Hay que votar. Votar no solamente para que ganen quienes tú quieres que ganen, sino también para que no ganen quienes tú no quieres que ganen.

Cada elección tenemos la ilusión de que esta vez va a ser diferente, de que esta vez los candidatos sí nos van a cumplir lo que prometen, lo que esperamos de ellos. Pero hasta ahora no ha sido así.
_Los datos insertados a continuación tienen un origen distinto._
# De Novo Triacylglycerol Biosynthesis TG(22:5(4Z,7Z,10Z,13Z,16Z)/18:4(6Z,9Z,12Z,15Z)/20:4(8Z,11Z,14Z,17Z)) (SMP0025594, PW026469)

Organism: Homo sapiens
Category: Metabolic

## Summary
A triglyceride (TG, triacylglycerol, TAG, or triacylglyceride) is an ester derived from glycerol and three fatty acids. Triglycerides are the main constituents of body fat in humans and other animals, as well as vegetable fat. They are also present in the blood to enable the bidirectional transference of adipose fat and blood glucose from the liver, and are a major component of human skin oils. (Wikipedia) De novo biosynthesis of triglycerides is also known as the phosphatidic acid pathway, and it is mainly associated with the liver and adipose tissue. All membrane-localized enzymes are coloured dark green in the image. First, dihydroxyacetone phosphate (or glycerone phosphate) from glycolysis is used by the cytosolic enzyme glycerol-3-phosphate dehydrogenase [NAD(+)] to synthesize sn-glycerol 3-phosphate. Second, the mitochondrial outer membrane enzyme glycerol-3-phosphate acyltransferase esterifies an acyl-group to the sn-1 position of sn-glycerol 3-phosphate to form 1-acyl-sn-glycerol 3-phosphate (lysophosphatidic acid or LPA). The next three steps are localized to the endoplasmic reticulum membrane. The enzyme 1-acyl-sn-glycerol-3-phosphate acyltransferase converts LPA into phosphatidic acid (1,2-diacyl-sn-glycerol 3-phosphate) by esterifying an acyl-group to the sn-2 position of the glycerol backbone. Next, magnesium-dependent phosphatidate phosphatase catalyzes the conversion of phosphatidic acid into diacylglycerol. Last, the enzyme diacylglycerol O-acyltransferase synthesizes triacylglycerol from diacylglycerol and a fatty acyl-CoA.

## Reactions
1. NADH + Dihydroxyacetone phosphate + Hydrogen Ion => NAD + Glycerol 3-phosphate; enzyme: Glycerol-3-phosphate dehydrogenase [NAD(+)], cytoplasmic (GPD1)
2. Osbondoyl-CoA + Glycerol 3-phosphate => Coenzyme A + LPA(22:5(4Z,7Z,10Z,13Z,16Z)/0:0); enzyme: Glycerol-3-phosphate acyltransferase 1, mitochondrial (GPAM)
3. LPA(22:5(4Z,7Z,10Z,13Z,16Z)/0:0) + Stearidonoyl-CoA => Coenzyme A + PA(22:5(4Z,7Z,10Z,13Z,16Z)/18:4(6Z,9Z,12Z,15Z)); enzyme: 1-acyl-sn-glycerol-3-phosphate acyltransferase alpha (AGPAT1)
4. Water + PA(22:5(4Z,7Z,10Z,13Z,16Z)/18:4(6Z,9Z,12Z,15Z)) => DG(22:5(4Z,7Z,10Z,13Z,16Z)/18:4(6Z,9Z,12Z,15Z)/0:0) + Phosphate; enzyme: Phosphatidate phosphatase LPIN1 (LPIN1)
5. DG(22:5(4Z,7Z,10Z,13Z,16Z)/18:4(6Z,9Z,12Z,15Z)/0:0) + Eicosatetraenoyl-CoA => Coenzyme A + TG(22:5(4Z,7Z,10Z,13Z,16Z)/18:4(6Z,9Z,12Z,15Z)/20:4(8Z,11Z,14Z,17Z)); enzyme: Diacylglycerol O-acyltransferase 1 (DGAT1)

## Linked pathways
Glycolysis via Dihydroxyacetone phosphate

## Proteins
Glycerol-3-phosphate acyltransferase 1, mitochondrial (GPAM, Q9HCL2); Glycerol-3-phosphate dehydrogenase [NAD(+)], cytoplasmic (GPD1, P21695); 1-acyl-sn-glycerol-3-phosphate acyltransferase alpha (AGPAT1, Q99943); Diacylglycerol O-acyltransferase 1 (DGAT1, O75907); Phosphatidate phosphatase LPIN1 (LPIN1, Q14693)

## Metabolites
Coenzyme A; DG(22:5(4Z,7Z,10Z,13Z,16Z)/18:4(6Z,9Z,12Z,15Z)/0:0); Dihydroxyacetone phosphate; Eicosatetraenoyl-CoA; Glycerol 3-phosphate; Hydrogen Ion; LPA(22:5(4Z,7Z,10Z,13Z,16Z)/0:0); NAD; NADH; Osbondoyl-CoA; PA(22:5(4Z,7Z,10Z,13Z,16Z)/18:4(6Z,9Z,12Z,15Z)); Phosphate; Stearidonoyl-CoA; TG(22:5(4Z,7Z,10Z,13Z,16Z)/18:4(6Z,9Z,12Z,15Z)/20:4(8Z,11Z,14Z,17Z)); Water

## References
PMID 18238778, PMID 21873652, PMID 16214399, PMID 8944226, PMID 24549054, PMID 7772607, PMID 14702039, PMID 17974005
Fatty acid synthesis in Klebsiella pneumoniae 1162281 (part 1 of 2)
Subsystem of AGORA2 Klebsiella pneumoniae 1162281, a genome-scale metabolic model of Klebsiella pneumoniae 1162281, version 2.01. It holds 137 reactions and 22 genes.
Reactions are grouped by the subsystem they have in other AGORA2 strains.

1. acyl-CoA dehydrogenase (hexanoyl-CoA) (ACOAD2f), EC 1.3.99.3
   Flavin adenine dinucleotide oxidized + Hexanoyl-CoA (n-C6:0CoA) <=> Flavin adenine dinucleotide reduced + trans-Hex-2-enoyl-CoA  (cytoplasm)
   Genes: kp1162281_RS12840 or WP_019705320.1 or kp1162281_RS12850

2. acyl-CoA dehydrogenase (octanoyl-CoA) (ACOAD3f), EC 1.3.3.6, 1.3.8.7, 1.3.8.8
   Flavin adenine dinucleotide oxidized + Octanoyl-CoA (n-C8:0CoA) <=> Flavin adenine dinucleotide reduced + trans-Oct-2-enoyl-CoA  (cytoplasm)
   Genes: kp1162281_RS12840 or kp1162281_RS12850 or WP_019705320.1

3. 3-hydroxyacyl-CoA dehydratase (3-hydroxyoctanoyl-CoA) (ECOAH3), EC 4.2.1.17
   (S)-3-Hydroxyoctanoyl-CoA <=> Water + trans-Oct-2-enoyl-CoA  (cytoplasm)
   Genes: kp1162281_RS16385 or kp1162281_RS04750

4. acyl-CoA dehydrogenase (decanoyl-CoA) (ACOAD4f), EC 1.3.99.3
   Decanoyl-CoA (n-C10:0CoA) + Flavin adenine dinucleotide oxidized <=> trans-Dec-2-enoyl-CoA + Flavin adenine dinucleotide reduced  (cytoplasm)
   Genes: WP_019705320.1 or kp1162281_RS12850 or kp1162281_RS12840

5. 3-hydroxyacyl-CoA dehydratase (3-hydroxydecanoyl-CoA) (ECOAH4), EC 4.2.1.17
   (S)-3-Hydroxydecanoyl-CoA <=> trans-Dec-2-enoyl-CoA + Water  (cytoplasm)
   Genes: kp1162281_RS16385 or kp1162281_RS04750

6. acyl-CoA dehydrogenase (dodecanoyl-CoA) (ACOAD5f), EC 1.3.3.6, 1.3.8.7, 1.3.8.8
   Dodecanoyl-CoA (n-C12:0CoA) + Flavin adenine dinucleotide oxidized <=> trans-Dodec-2-enoyl-CoA + Flavin adenine dinucleotide reduced  (cytoplasm)
   Genes: WP_019705320.1 or kp1162281_RS12850 or kp1162281_RS12840

7. 3-hydroxyacyl-CoA dehydratase (3-hydroxydodecanoyl-CoA) (ECOAH5), EC 4.2.1.17
   (S)-3-Hydroxydodecanoyl-CoA <=> trans-Dodec-2-enoyl-CoA + Water  (cytoplasm)
   Genes: kp1162281_RS16385 or kp1162281_RS04750

8. 10-methyl-trans-undec-2-enoyl-ACPNAD+ oxidoreductase (A-specific) (EAR10M11x), EC 1.3.1.9
   10-methyl-trans-undec-2-enoyl-ACP + proton + Nicotinamide adenine dinucleotide - reduced => 10-methyl-undecanoyl-ACP + Nicotinamide adenine dinucleotide  (cytoplasm)
   Genes: kp1162281_RS15505

9. 10-methyl-undecanoyl-ACPmalonyl-[acyl-carrier-protein] C-acyltransferase (decarboxylating) (3OAS10M11), EC 2.3.1.41
   10-methyl-undecanoyl-ACP + proton + Malonyl-[acyl-carrier protein] => 12-methyl-3-oxo-tridecanoyl-ACP + acyl carrier protein + Carbon dioxide  (cytoplasm)
   Genes: kp1162281_RS17150 and kp1162281_RS17170

10. 12-methyl-3-oxo-tridecanoyl-ACPNADP+ oxidoreductase (3OAR12M13), EC 1.1.1.100
   12-methyl-3-oxo-tridecanoyl-ACP + proton + Nicotinamide adenine dinucleotide phosphate - reduced <=> 12-methyl-3-hydroxy-tridecanoyl-ACP + Nicotinamide adenine dinucleotide phosphate  (cytoplasm)
   Genes: kp1162281_RS19705 or kp1162281_RS04880 or kp1162281_RS13705 or kp1162281_RS07790 or kp1162281_RS17160

11. Fatty-acyl-ACP synthase (n-C14:0ACP), reversed (FAS140ACPrev)
   acyl carrier protein + Carbon dioxide + Water + Myristoyl-ACP (n-C14:0ACP) + 2 Nicotinamide adenine dinucleotide phosphate => Dodecanoyl-ACP (n-C12:0ACP) + 3 proton + Malonyl-[acyl-carrier protein] + 2 Nicotinamide adenine dinucleotide phosphate - reduced  (cytoplasm)

12. 3-oxoacyl-[acyl-carrier-protein] synthase (n-C14:0) (3OAS140), EC 2.3.1.41
   Dodecanoyl-ACP (n-C12:0ACP) + proton + Malonyl-[acyl-carrier protein] => 3-Oxotetradecanoyl-[acyl-carrier protein] + acyl carrier protein + Carbon dioxide  (cytoplasm)
   Genes: (kp1162281_RS17150 and kp1162281_RS17170) or kp1162281_RS16335
Lysine metabolism in Lactobacillus amylovorus GRL 1112
Subsystem of AGORA2 Lactobacillus amylovorus GRL 1112, a genome-scale metabolic model of Lactobacillus amylovorus GRL 1112, version 2.01. It holds 8 reactions and 9 genes.
Reactions are grouped by the subsystem they have in other AGORA2 strains.

reaction | equation | compartment | EC | gene rule | PMID
4HTHDS: 4-hydroxy-tetrahydrodipicolinate synthase | L-Aspartate 4-semialdehyde + Pyruvate ⇌ 4-hydroxy-tetrahydrodipicolinate + H2O + H+ | cytoplasm | - | 695560.3.523.peg or 695560.3.524.peg or 695560.3.893.peg | -
4HTHDR: 4-hydroxy-tetrahydrodipicolinate reductase | 4-hydroxy-tetrahydrodipicolinate + H+ + NADH ⇌ H2O + NAD+ + 2,3,4,5-Tetrahydrodipicolinate | cytoplasm | - | 695560.3.894.peg | -
26DAPLLATi: L,L-diaminopimelate aminotransferase (irreversible) | L-glutamate + H2O + H+ + 2,3,4,5-Tetrahydrodipicolinate → LL-2,6-Diaminoheptanedioate + 2-Oxoglutarate | cytoplasm | - | 695560.3.891.peg | -
DAPE: diaminopimelate epimerase | LL-2,6-Diaminoheptanedioate ⇌ meso-2,6-Diaminoheptanedioate | cytoplasm | 5.1.1.7 | g.3001.peg.1395 | -
ACEDIPIT: Acetyl-L,L-diaminopimelate aminotransferase | 2-Oxoglutarate + N6-Acetyl-LL-2,6-diaminoheptanedioate ⇌ N Acetyl L 2 amino 6 oxopimelate + L-glutamate | cytoplasm | 2.6.1.- | 695560.3.892.peg | -
DHDPRyr: Dihydrodipicolinate reductase (NADPH), reversible | 2,3-Dihydrodipicolinate + H+ + NADPH ⇌ NADP+ + 2,3,4,5-Tetrahydrodipicolinate | cytoplasm | 1.3.1.26 | - | -
ACCOALYS2: Lysine biosynthesis AAA pathway 2/AcetylCoA to Lysine | N2-Acetyl-L-aminoadipyl-delta-phosphate + NADPH → N2-Acetyl-L-aminoadipate semialdehyde + NADP+ + phosphate | cytoplasm | - | g.3001.peg.2047 | -
DAPDAi: N-acetyl-L,L-diaminopimelate deacetylase irreversible | H2O + N6-Acetyl-LL-2,6-diaminoheptanedioate → LL-2,6-Diaminoheptanedioate + Acetate | cytoplasm | - | 695560.3.888_17.peg | -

Terminan los gobiernos y no se cumplen las expectativas.

Pero es que no se pueden cumplir, porque, como ya dije en este mismo espacio la semana pasada, cada uno de nosotros, como individuo o como colectivo, imagina o quiere o espera cosas distintas.

Y, sin embargo, no tenemos otra opción que votar para seguir intentado que se cumpla lo que nos parece importante.

Y por eso se requiere recordar que el voto es secreto y que, digan lo que digan los parientes, amigos, jefes, líderes religiosos y políticos, tenemos que votar para elegir a quienes nosotros pensamos que es el mejor. Vayamos, pues, hoy a las urnas con esta convicción y marquemos aquella opción que más se acerca a nuestros verdaderos deseos sin dejarnos presionar por nada ni por nadie. Como escribió Umberto Eco: “Puede suceder que se elija el silencio o sumarse a una opción ajena a nosotros, por temor a traicionar a aquellos con los que uno se identifica, pensado que, más allá de sus errores contingentes, al fin y al cabo persiguen el bien supremo para todos. Trágica elección, de la cual están llenas las historias y por la cual se ha visto a algunos ir a morir en una lucha en la que no creían, porque pensaban que no se podía canjear la lealtad con la verdad. Pero la lealtad es categoría moral y la verdad es categoría teorética”.

Recordemos lo que dijo Charles Peguy: “La cuestión que se plantea es la de si tendremos el valor social de manifestar nuestro desacuerdo”. ¿Desacuerdo con qué, con quién? Con lo que sea y con quien sea, menos con nuestra propia decisión.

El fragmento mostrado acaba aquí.